** Work request **
Your job with the data below: print everything from the line that holds "- D-Ribose 1,5-bisphosphate" down to the line that holds "- Pentose phosphate pathway, non-oxidative", ends included, exactly, and nothing else.

====== Listed records ======

Pathway: Pentose phosphate pathway - Paraburkholderia dioscoreae
KEGG pathway pdio00030
Organism: Paraburkholderia dioscoreae (Prokaryotes > Bacteria > Betaproteobacteria > Paraburkholderia)
Class: Metabolism > Carbohydrate metabolism

[Pentose phosphate pathway (Pentose phosphate cycle) (module M00004, complete in this genome)]
Step 1: beta-D-Glucose 6-phosphate => D-Glucono-1,5-lactone 6-phosphate. beta-D-Glucose 6-phosphate + NADP+ <=> D-Glucono-1,5-lactone 6-phosphate + NADPH + H+ (R02736, EC 1.1.1.363, 1.1.1.49). Catalysed by glucose-6-phosphate 1-dehydrogenase: zwf (PDMSB3_0925), zwf (PDMSB3_1301.1), zwf (PDMSB3_3245.1). Alternatively: beta-D-Glucose 6-phosphate + NAD+ <=> D-Glucono-1,5-lactone 6-phosphate + NADH + H+ (R10907, EC 1.1.1.363). Catalysed by glucose-6-phosphate 1-dehydrogenase: zwf.
Step 2: D-Glucono-1,5-lactone 6-phosphate => 6-Phospho-D-gluconate. D-Glucono-1,5-lactone 6-phosphate + H2O <=> 6-Phospho-D-gluconate (R02035, EC 3.1.1.31). Catalysed by 6-phosphogluconolactonase: PDMSB3_0924; 6-phosphogluconolactonase: PDMSB3_1220.
Step 3: 6-Phospho-D-gluconate => D-Ribulose 5-phosphate. 6-Phospho-D-gluconate + NADP+ <=> D-Ribulose 5-phosphate + CO2 + NADPH + H+ (R01528, EC 1.1.1.44). Catalysed by 6-phosphogluconate dehydrogenase: gnd (PDMSB3_0892.1), PDMSB3_1769.1. Alternatively: 6-Phospho-D-gluconate + NAD+ <=> D-Ribulose 5-phosphate + CO2 + NADH + H+ (R10221, EC 1.1.1.343). Catalysed by 6-phosphogluconate dehydrogenase: gnd, PDMSB3_1769.1.
Step 4: D-Ribulose 5-phosphate <=> D-Xylulose 5-phosphate (R01529, EC 5.1.3.1). Catalysed by ribulose-phosphate 3-epimerase: rpe (PDMSB3_0620.1), rpe (PDMSB3_3920).
Step 5: From the product of step 3: D-Ribulose 5-phosphate <=> D-Ribose 5-phosphate. D-Ribose 5-phosphate <=> D-Ribulose 5-phosphate (R01056, EC 5.3.1.6). Catalysed by ribose 5-phosphate isomerase A: rpiA (PDMSB3_1793).
Step 6: D-Ribose 5-phosphate + D-Xylulose 5-phosphate <=> Sedoheptulose 7-phosphate + D-Glyceraldehyde 3-phosphate. Sedoheptulose 7-phosphate + D-Glyceraldehyde 3-phosphate <=> D-Ribose 5-phosphate + D-Xylulose 5-phosphate (R01641, EC 2.2.1.1). Catalysed by transketolase: tktA (PDMSB3_0618.1), tkt (PDMSB3_1802.1), tktA (PDMSB3_3810).
Step 7: Sedoheptulose 7-phosphate + D-Glyceraldehyde 3-phosphate <=> D-Erythrose 4-phosphate + D-Fructose 6-phosphate (R08575, EC 2.2.1.2). Catalysed by transaldolase: talB (PDMSB3_1203).
Step 8: D-Erythrose 4-phosphate + D-Xylulose 5-phosphate <=> D-Fructose 6-phosphate + D-Glyceraldehyde 3-phosphate. D-Fructose 6-phosphate + D-Glyceraldehyde 3-phosphate <=> D-Erythrose 4-phosphate + D-Xylulose 5-phosphate (R01067, EC 2.2.1.1). Catalysed by transketolase: tktA, tkt.
Step 9: D-Fructose 6-phosphate <=> alpha-D-Glucose 6-phosphate. alpha-D-Glucose 6-phosphate <=> D-Fructose 6-phosphate (R13199, EC 5.3.1.9). Catalysed by glucose-6-phosphate isomerase: pgi (PDMSB3_2038).
Step 10: alpha-D-Glucose 6-phosphate <=> beta-D-Glucose 6-phosphate (R02739, EC 5.3.1.9). Catalysed by glucose-6-phosphate isomerase: pgi.

[Entner-Doudoroff pathway, glucose-6P => glyceraldehyde-3P + pyruvate (module M00008, complete in this genome)]
Step 1: beta-D-Glucose 6-phosphate => D-Glucono-1,5-lactone 6-phosphate. Reaction R02736 (zwf), as in step 1 of module M00004.
Step 2: D-Glucono-1,5-lactone 6-phosphate => 6-Phospho-D-gluconate. Reaction R02035 (PDMSB3_0924, PDMSB3_1220), as in step 2 of module M00004.
Step 3: 6-Phospho-D-gluconate => 2-Dehydro-3-deoxy-6-phospho-D-gluconate. 6-Phospho-D-gluconate <=> 2-Dehydro-3-deoxy-6-phospho-D-gluconate + H2O (R02036, EC 4.2.1.12). Catalysed by phosphogluconate dehydratase: edd (PDMSB3_3782).
Step 4: 2-Dehydro-3-deoxy-6-phospho-D-gluconate <=> D-Glyceraldehyde 3-phosphate + Pyruvate (R05605, EC 4.1.2.14). Catalysed by 2-dehydro-3-deoxyphosphogluconate aldolase / (4S)-4-hydroxy-2-oxoglutarate aldolase: eda (PDMSB3_3781).

[Formaldehyde assimilation, ribulose monophosphate pathway (module M00345, partly present)]
Step 1: D-Ribulose 5-phosphate + Formaldehyde <=> D-arabino-Hex-3-ulose 6-phosphate. Reaction R05338. No gene of this genome is placed on this step.
Step 2: D-arabino-Hex-3-ulose 6-phosphate <=> D-Fructose 6-phosphate. Reaction R05339. No gene of this genome is placed on this step.
Step 3: D-Fructose 6-phosphate => D-Fructose 1,6-bisphosphate. ATP + D-Fructose 6-phosphate <=> ADP + D-Fructose 1,6-bisphosphate (R00756, EC 2.7.1.11). Catalysed by 6-phosphofructokinase 2: pfkB (PDMSB3_2457).
Step 4: D-Fructose 1,6-bisphosphate <=> D-Glyceraldehyde 3-phosphate. D-Fructose 1,6-bisphosphate <=> Glycerone phosphate + D-Glyceraldehyde 3-phosphate (R01068, EC 4.1.2.13). Catalysed by fructose-bisphosphate aldolase, class I: PDMSB3_1775.1; fructose-bisphosphate aldolase, class II: cbbAP (PDMSB3_0619.1), fda (PDMSB3_3680).

[Further reactions]
- D-Ribose 5-phosphate <=> 5-Phospho-alpha-D-ribose 1-diphosphate. ATP + D-Ribose 5-phosphate <=> AMP + 5-Phospho-alpha-D-ribose 1-diphosphate (R01049, EC 2.7.6.1). Catalysed by ribose-phosphate pyrophosphokinase: prs (PDMSB3_0411).
- 2-Dehydro-3-deoxy-D-gluconate => 2-Dehydro-3-deoxy-6-phospho-D-gluconate. ATP + 2-Dehydro-3-deoxy-D-gluconate <=> ADP + 2-Dehydro-3-deoxy-6-phospho-D-gluconate (R01541, EC 2.7.1.45). Catalysed by 2-dehydro-3-deoxygluconokinase: PDMSB3_1959, kdgK (PDMSB3_2363).
- D-Xylulose 5-phosphate => D-Glyceraldehyde 3-phosphate. D-Xylulose 5-phosphate + Orthophosphate <=> Acetyl phosphate + D-Glyceraldehyde 3-phosphate + H2O (R01621, EC 4.1.2.9). Catalysed by xylulose-5-phosphate/fructose-6-phosphate phosphoketolase: PDMSB3_1765.1.
- D-Fructose 1,6-bisphosphate => D-Fructose 6-phosphate. D-Fructose 1,6-bisphosphate + H2O <=> D-Fructose 6-phosphate + Orthophosphate (R00762, EC 3.1.3.11). Catalysed by fructose-1,6-bisphosphatase I / sedoheptulose-1,7-bisphosphatase: fbp (PDMSB3_0616.1); fructose-1,6-bisphosphatase I: fbp (PDMSB3_3373).
- alpha-D-Glucose 6-phosphate <=> beta-D-Fructose 6-phosphate (R02740, EC 5.3.1.9). Catalysed by glucose-6-phosphate isomerase: pgi.
- D-Gluconic acid => 6-Phospho-D-gluconate. ATP + D-Gluconic acid <=> ADP + 6-Phospho-D-gluconate (R01737, EC 2.7.1.12). Catalysed by gluconokinase: gntK (PDMSB3_3779).
- D-Gluconic acid <=> 2-Keto-D-gluconic acid. D-Gluconic acid + NADP+ <=> 2-Keto-D-gluconic acid + NADPH + H+ (R01739, EC 1.1.1.215). Catalysed by glyoxylate/hydroxypyruvate/2-ketogluconate reductase: tiaE (PDMSB3_2361), gyaR (PDMSB3_3235).
- D-Glucono-1,5-lactone => D-Gluconic acid. D-Glucono-1,5-lactone + H2O <=> D-Gluconic acid (R01519, EC 3.1.1.17). Catalysed by gluconolactonase: PDMSB3_0958.1, PDMSB3_2766.1.
- D-Ribose <=> D-Ribose 5-phosphate. ATP + D-Ribose <=> ADP + D-Ribose 5-phosphate (R01051, EC 2.7.1.15). Catalysed by ribokinase: rbsK (PDMSB3_1703.1), rbsK (PDMSB3_2825.1).
- alpha-D-Ribose 1-phosphate <=> D-Ribose 5-phosphate (R01057, EC 5.4.2.2). Catalysed by phosphoglucomutase: pgm (PDMSB3_1590.1); phosphomannomutase / phosphoglucomutase: pgm (PDMSB3_0811).
- beta-D-Glucose <=> D-Glucono-1,5-lactone. beta-D-Glucose + NAD+ <=> D-Glucono-1,5-lactone + NADH + H+ (R01520, EC 1.1.1.47). Catalysed by glucose 1-dehydrogenase: PDMSB3_2980.1.
- beta-D-Glucose <=> D-Glucono-1,5-lactone. beta-D-Glucose + NADP+ <=> D-Glucono-1,5-lactone + NADPH + H+ (R01521, EC 1.1.1.47). Catalysed by glucose 1-dehydrogenase: PDMSB3_2980.1.
- 2-Deoxy-D-ribose 5-phosphate <=> D-Glyceraldehyde 3-phosphate. 2-Deoxy-D-ribose 5-phosphate <=> D-Glyceraldehyde 3-phosphate + Acetaldehyde (R01066, EC 4.1.2.4). Catalysed by deoxyribose-phosphate aldolase: PDMSB3_1705.1.
- Deoxyribose <=> 2-Deoxy-D-ribose 5-phosphate. 2-Deoxy-D-ribose 5-phosphate + ADP <=> Deoxyribose + ATP (R02750, EC 2.7.1.15). Catalysed by ribokinase: rbsK.
- D-Glucose => D-Glucono-1,5-lactone. D-Glucose + Ubiquinone <=> D-Glucono-1,5-lactone + Ubiquinol (R06620, EC 1.1.5.2). Catalysed by quinoprotein glucose dehydrogenase: gcd (PDMSB3_2920).
- D-Ribose 1,5-bisphosphate => 5-Phospho-alpha-D-ribose 1-diphosphate. D-Ribose 1,5-bisphosphate + ATP <=> 5-Phospho-alpha-D-ribose 1-diphosphate + ADP (R06836, EC 2.7.4.23). Catalysed by ribose 1,5-bisphosphokinase: phnN (PDMSB3_0933.1).

[Modules complete in this genome]
- Pentose phosphate pathway (Pentose phosphate cycle) (M00004)
- PRPP biosynthesis, ribose-5P => PRPP (M00005)
- Pentose phosphate pathway, oxidative phase, glucose-6P => ribulose-5P (M00006)
- Pentose phosphate pathway, non-oxidative phase, fructose-6P => ribose-5P (M00007)
- Entner-Doudoroff pathway, glucose-6P => glyceraldehyde-3P + pyruvate (M00008)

======

** Problem solution **
- D-Ribose 1,5-bisphosphate => 5-Phospho-alpha-D-ribose 1-diphosphate. D-Ribose 1,5-bisphosphate + ATP <=> 5-Phospho-alpha-D-ribose 1-diphosphate + ADP (R06836, EC 2.7.4.23). Catalysed by ribose 1,5-bisphosphokinase: phnN (PDMSB3_0933.1).

[Modules complete in this genome]
- Pentose phosphate pathway (Pentose phosphate cycle) (M00004)
- PRPP biosynthesis, ribose-5P => PRPP (M00005)
- Pentose phosphate pathway, oxidative phase, glucose-6P => ribulose-5P (M00006)
- Pentose phosphate pathway, non-oxidative phase, fructose-6P => ribose-5P (M00007)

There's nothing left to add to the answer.